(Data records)
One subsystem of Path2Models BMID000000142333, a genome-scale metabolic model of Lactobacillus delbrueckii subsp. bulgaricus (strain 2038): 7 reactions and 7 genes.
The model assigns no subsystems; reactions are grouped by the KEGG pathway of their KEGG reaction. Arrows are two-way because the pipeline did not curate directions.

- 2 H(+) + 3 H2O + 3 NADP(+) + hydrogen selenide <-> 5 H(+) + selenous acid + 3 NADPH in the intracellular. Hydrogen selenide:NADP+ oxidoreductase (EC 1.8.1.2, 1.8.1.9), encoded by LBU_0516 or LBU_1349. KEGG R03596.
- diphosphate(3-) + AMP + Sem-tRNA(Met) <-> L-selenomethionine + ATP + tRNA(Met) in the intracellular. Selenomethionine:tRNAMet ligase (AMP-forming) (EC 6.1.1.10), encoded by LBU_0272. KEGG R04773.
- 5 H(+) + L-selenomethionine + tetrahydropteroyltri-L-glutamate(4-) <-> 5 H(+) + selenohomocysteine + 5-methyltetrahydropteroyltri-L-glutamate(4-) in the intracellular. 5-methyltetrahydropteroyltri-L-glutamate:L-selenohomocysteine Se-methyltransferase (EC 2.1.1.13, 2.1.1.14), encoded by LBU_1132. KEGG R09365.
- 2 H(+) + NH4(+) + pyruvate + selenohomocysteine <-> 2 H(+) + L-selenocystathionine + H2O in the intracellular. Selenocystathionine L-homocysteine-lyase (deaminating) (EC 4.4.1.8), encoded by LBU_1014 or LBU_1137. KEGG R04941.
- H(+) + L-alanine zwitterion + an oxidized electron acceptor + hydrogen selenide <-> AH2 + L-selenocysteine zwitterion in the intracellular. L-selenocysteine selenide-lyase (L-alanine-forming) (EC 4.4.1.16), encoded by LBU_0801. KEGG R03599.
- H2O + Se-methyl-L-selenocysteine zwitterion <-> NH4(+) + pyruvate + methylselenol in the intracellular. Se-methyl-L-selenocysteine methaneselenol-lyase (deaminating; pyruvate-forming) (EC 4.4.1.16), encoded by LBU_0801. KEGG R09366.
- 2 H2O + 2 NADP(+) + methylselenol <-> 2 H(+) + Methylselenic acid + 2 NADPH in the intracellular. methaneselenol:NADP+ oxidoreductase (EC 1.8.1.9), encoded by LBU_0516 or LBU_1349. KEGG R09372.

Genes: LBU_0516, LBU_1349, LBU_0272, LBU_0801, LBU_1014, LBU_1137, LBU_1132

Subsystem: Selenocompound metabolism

--

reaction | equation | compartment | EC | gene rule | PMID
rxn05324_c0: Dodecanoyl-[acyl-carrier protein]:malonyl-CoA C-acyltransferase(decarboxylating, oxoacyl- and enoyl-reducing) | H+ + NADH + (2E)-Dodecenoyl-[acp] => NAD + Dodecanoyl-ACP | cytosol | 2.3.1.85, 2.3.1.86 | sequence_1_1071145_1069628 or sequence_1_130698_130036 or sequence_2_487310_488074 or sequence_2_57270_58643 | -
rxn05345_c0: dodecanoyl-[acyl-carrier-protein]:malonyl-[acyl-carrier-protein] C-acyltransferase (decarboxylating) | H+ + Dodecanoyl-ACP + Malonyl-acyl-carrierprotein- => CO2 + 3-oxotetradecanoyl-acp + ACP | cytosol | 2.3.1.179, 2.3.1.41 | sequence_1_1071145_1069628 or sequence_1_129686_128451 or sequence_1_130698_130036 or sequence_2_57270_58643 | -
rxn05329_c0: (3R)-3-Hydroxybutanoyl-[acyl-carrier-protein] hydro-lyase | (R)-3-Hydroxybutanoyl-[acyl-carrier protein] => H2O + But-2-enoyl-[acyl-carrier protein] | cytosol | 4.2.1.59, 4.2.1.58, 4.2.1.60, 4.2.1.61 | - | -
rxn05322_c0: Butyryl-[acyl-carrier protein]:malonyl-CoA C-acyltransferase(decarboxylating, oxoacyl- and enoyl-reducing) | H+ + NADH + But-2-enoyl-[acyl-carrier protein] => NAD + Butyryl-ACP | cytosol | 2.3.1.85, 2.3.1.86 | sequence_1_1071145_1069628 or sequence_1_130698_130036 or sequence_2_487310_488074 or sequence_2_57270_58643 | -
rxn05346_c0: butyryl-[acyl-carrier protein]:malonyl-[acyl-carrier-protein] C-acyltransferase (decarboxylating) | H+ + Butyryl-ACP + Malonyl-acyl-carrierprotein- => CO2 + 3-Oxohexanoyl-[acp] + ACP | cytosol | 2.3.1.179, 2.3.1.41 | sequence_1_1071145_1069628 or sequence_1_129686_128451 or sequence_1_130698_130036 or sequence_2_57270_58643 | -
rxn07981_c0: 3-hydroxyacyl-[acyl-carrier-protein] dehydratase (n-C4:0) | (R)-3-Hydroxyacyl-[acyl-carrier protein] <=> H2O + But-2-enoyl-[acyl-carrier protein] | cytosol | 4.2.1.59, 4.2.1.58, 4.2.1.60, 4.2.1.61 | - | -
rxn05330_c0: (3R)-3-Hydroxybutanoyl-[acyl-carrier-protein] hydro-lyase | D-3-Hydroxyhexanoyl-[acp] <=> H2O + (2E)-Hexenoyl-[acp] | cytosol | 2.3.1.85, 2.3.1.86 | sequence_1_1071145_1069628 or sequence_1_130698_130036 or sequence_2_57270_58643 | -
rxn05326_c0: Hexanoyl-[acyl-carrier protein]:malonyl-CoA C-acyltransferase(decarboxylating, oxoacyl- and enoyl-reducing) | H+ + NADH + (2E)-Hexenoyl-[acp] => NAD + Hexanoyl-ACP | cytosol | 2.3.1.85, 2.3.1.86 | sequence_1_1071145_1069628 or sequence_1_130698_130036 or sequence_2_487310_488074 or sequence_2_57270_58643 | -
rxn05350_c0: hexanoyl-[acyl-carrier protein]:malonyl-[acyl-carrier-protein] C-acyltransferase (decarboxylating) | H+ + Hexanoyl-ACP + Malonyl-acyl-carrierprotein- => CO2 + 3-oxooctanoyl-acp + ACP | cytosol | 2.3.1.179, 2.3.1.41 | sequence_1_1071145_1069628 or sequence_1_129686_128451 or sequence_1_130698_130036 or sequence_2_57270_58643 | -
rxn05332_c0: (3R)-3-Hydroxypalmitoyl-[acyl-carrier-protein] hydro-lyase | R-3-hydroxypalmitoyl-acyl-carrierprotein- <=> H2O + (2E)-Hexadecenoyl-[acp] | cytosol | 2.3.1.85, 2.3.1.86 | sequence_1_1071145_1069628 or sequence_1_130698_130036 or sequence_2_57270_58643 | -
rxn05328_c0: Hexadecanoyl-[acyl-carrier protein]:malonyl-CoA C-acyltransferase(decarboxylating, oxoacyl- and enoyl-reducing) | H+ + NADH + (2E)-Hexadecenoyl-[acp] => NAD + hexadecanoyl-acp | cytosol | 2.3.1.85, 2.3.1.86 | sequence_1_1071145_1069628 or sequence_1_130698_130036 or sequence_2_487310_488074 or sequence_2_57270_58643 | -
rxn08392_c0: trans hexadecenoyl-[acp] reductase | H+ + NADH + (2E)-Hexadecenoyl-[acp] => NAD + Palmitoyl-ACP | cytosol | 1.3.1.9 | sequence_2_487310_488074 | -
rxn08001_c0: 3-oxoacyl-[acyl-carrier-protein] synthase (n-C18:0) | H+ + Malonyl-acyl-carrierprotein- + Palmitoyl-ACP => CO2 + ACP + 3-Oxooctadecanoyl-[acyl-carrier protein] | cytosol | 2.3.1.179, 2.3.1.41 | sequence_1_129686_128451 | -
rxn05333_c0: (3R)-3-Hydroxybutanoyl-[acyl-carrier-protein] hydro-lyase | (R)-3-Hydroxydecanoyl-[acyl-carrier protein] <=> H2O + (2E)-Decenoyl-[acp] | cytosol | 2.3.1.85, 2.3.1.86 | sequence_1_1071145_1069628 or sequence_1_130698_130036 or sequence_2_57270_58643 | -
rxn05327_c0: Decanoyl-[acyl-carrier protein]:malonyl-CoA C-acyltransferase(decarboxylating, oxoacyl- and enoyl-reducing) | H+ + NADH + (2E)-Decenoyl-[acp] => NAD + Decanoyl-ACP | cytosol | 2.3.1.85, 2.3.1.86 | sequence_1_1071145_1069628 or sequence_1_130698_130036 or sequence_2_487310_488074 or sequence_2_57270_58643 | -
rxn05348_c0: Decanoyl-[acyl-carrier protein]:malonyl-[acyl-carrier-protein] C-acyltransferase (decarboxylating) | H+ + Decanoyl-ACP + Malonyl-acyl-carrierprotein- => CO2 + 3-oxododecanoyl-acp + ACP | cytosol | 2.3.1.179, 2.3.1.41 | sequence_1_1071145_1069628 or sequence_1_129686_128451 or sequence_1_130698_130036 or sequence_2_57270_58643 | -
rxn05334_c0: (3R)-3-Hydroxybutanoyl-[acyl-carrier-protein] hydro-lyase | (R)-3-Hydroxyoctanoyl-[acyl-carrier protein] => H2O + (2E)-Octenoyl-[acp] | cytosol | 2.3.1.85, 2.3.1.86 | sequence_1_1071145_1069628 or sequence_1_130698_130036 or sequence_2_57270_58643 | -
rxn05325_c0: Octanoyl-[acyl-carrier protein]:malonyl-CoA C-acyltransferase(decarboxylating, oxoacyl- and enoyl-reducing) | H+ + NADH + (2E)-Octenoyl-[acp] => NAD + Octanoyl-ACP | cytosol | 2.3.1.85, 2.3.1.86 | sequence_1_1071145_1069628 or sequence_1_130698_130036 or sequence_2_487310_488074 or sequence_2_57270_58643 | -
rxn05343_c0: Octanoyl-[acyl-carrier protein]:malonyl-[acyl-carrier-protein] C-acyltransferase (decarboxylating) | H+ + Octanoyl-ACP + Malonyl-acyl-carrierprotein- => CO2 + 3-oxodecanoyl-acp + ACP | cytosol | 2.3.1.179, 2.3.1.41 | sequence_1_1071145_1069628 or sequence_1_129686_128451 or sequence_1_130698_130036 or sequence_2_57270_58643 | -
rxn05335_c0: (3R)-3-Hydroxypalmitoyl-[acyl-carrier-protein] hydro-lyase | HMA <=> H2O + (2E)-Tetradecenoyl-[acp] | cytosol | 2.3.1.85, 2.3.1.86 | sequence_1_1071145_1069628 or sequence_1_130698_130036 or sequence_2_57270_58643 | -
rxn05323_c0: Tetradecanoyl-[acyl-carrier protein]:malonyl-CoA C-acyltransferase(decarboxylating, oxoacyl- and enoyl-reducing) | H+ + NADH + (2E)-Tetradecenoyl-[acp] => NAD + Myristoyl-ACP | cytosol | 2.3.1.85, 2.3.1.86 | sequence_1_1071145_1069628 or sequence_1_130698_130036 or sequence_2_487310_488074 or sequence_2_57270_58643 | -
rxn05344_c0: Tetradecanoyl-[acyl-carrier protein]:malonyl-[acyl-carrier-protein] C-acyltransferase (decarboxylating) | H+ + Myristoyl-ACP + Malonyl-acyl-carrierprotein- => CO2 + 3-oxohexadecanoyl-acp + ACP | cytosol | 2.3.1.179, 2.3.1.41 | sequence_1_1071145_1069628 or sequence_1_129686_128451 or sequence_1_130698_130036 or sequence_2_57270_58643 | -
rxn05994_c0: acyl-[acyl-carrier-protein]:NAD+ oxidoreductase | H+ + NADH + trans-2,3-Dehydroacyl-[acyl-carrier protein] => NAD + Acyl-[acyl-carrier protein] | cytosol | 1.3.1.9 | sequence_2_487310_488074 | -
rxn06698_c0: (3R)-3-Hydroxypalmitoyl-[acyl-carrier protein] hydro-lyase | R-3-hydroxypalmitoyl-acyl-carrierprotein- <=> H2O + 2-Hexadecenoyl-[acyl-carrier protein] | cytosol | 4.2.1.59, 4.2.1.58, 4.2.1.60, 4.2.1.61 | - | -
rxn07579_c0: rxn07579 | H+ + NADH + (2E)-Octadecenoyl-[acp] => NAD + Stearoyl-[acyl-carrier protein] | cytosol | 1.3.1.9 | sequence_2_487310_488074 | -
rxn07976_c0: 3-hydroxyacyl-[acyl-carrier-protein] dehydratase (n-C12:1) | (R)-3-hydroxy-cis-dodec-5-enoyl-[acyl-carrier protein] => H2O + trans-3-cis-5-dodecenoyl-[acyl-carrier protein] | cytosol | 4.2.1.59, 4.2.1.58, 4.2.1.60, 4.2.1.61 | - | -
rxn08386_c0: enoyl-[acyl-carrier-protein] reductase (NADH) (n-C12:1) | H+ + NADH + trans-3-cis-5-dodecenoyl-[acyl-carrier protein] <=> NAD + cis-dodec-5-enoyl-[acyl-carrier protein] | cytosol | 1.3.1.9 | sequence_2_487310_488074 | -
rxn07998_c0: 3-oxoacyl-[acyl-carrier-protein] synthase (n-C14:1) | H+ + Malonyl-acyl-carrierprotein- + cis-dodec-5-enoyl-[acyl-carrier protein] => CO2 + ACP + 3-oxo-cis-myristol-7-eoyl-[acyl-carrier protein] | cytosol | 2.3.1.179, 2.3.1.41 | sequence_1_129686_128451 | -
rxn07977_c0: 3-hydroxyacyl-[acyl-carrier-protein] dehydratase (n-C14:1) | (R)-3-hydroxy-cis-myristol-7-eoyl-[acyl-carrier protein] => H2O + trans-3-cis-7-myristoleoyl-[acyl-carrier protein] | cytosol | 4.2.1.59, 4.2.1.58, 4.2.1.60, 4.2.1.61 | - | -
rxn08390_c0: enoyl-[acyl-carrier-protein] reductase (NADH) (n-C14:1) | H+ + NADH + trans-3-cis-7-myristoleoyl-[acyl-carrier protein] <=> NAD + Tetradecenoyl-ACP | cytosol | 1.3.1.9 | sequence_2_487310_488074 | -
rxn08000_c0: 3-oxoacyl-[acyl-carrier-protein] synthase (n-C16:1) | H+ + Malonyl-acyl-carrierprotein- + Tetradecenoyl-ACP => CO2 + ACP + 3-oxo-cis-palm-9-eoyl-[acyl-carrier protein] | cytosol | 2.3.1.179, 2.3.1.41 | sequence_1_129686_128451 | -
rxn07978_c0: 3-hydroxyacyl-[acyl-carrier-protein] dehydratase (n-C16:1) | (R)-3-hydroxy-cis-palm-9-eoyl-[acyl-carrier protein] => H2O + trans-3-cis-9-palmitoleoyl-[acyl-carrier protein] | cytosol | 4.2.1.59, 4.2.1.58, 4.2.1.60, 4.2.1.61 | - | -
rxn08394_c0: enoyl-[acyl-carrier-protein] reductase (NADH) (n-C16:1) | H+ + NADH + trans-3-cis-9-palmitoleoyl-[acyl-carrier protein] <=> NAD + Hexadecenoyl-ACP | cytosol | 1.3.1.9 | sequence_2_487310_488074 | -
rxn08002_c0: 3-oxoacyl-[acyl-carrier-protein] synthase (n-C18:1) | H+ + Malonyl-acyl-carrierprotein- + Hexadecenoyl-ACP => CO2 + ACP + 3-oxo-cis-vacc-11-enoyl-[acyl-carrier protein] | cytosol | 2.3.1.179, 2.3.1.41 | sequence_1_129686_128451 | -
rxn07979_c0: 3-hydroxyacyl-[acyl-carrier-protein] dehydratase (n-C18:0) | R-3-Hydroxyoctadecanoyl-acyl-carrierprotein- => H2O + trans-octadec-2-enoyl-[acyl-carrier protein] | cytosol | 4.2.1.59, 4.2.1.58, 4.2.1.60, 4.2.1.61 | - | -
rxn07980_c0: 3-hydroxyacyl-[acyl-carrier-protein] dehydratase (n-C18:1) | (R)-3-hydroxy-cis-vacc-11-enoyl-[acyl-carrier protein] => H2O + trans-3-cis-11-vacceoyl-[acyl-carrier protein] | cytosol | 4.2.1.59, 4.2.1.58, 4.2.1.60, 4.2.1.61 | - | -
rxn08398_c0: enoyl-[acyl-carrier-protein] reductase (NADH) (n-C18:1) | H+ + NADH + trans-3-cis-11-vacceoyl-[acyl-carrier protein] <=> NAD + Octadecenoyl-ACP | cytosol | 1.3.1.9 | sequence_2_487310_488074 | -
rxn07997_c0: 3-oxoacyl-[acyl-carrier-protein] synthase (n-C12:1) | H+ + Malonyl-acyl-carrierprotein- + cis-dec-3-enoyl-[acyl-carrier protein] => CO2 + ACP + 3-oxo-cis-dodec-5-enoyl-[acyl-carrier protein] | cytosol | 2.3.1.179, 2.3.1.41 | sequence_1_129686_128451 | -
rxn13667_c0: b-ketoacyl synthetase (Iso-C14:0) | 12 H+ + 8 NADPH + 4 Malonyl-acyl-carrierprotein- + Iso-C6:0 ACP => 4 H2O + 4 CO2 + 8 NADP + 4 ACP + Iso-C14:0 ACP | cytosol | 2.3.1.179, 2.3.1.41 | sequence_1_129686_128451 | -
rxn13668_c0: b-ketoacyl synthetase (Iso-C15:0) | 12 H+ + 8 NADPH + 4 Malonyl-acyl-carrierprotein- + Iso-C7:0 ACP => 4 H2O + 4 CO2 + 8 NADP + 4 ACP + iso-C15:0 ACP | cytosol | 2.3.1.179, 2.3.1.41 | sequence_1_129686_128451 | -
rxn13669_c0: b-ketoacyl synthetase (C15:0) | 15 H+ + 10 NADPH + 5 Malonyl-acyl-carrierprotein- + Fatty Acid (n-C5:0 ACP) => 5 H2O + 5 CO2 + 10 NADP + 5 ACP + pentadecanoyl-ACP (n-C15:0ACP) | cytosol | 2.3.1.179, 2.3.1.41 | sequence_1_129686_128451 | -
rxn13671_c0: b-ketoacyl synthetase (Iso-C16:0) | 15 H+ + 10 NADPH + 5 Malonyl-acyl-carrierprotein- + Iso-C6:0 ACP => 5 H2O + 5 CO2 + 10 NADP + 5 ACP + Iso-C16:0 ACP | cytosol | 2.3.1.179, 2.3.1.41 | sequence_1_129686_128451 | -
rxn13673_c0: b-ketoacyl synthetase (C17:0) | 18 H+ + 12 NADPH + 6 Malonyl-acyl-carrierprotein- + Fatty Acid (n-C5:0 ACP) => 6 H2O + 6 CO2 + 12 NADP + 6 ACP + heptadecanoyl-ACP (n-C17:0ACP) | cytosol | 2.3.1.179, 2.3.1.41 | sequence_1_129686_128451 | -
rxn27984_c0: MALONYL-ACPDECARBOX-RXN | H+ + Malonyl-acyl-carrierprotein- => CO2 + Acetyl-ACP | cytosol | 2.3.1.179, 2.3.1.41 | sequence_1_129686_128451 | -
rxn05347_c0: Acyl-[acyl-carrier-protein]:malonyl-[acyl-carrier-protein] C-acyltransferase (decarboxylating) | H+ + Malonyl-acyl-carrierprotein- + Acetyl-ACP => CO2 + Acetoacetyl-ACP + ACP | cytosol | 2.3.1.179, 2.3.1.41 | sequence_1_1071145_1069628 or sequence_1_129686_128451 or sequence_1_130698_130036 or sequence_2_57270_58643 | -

§ Task to complete
Begin with the line above that has "LBU_1014, LBU_1137, LBU_1132" and continue through the line that has "Subsystem: Selenocompound metabolism", setting each one down exactly. Stop there.

§ Exercise answer
Genes: LBU_0516, LBU_1349, LBU_0272, LBU_0801, LBU_1014, LBU_1137, LBU_1132

Subsystem: Selenocompound metabolism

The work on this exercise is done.